Assigned task:
Give the total of lines holding the word "oogenesis" in the records below, and nothing else.

Supplied information:
################

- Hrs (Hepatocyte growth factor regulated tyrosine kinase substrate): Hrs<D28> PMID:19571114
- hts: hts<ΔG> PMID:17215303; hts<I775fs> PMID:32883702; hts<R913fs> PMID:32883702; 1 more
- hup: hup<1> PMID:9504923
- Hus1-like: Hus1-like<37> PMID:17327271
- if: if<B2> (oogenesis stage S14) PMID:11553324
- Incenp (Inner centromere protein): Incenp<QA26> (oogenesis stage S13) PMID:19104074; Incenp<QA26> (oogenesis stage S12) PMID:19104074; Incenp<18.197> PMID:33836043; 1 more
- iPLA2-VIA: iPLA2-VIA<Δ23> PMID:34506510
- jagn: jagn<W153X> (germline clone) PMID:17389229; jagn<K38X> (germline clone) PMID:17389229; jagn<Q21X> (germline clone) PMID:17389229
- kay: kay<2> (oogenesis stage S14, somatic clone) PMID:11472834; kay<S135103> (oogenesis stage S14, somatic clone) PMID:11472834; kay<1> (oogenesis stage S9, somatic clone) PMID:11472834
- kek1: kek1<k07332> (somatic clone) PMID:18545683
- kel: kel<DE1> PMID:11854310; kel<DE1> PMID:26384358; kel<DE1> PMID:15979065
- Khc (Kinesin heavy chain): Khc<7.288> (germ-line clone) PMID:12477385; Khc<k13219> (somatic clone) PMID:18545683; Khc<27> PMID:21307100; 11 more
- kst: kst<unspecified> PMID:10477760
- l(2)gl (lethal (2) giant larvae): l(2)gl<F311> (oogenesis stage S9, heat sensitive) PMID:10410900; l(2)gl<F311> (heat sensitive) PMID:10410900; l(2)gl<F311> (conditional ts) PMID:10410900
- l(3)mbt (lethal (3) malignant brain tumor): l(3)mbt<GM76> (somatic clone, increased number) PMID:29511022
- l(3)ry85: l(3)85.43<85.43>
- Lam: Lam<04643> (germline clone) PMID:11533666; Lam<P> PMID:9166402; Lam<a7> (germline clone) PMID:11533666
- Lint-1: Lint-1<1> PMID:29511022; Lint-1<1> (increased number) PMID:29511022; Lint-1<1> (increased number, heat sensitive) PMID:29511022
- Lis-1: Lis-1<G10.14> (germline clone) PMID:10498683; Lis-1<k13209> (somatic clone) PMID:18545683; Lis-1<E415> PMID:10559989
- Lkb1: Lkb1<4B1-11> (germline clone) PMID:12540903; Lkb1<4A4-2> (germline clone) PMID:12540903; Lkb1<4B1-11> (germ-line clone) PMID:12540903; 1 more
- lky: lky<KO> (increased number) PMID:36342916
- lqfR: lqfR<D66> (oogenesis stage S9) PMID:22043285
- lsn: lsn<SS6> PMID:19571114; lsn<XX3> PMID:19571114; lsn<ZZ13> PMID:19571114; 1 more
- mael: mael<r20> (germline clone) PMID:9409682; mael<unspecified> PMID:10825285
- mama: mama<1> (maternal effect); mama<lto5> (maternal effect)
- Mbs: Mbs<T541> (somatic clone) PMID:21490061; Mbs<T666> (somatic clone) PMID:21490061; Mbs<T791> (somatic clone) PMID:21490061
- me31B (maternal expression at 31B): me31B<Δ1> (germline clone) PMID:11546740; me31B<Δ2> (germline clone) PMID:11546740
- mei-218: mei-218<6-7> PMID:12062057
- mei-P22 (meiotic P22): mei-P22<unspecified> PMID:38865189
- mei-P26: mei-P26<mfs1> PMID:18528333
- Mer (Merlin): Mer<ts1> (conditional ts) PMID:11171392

################

Written response:
5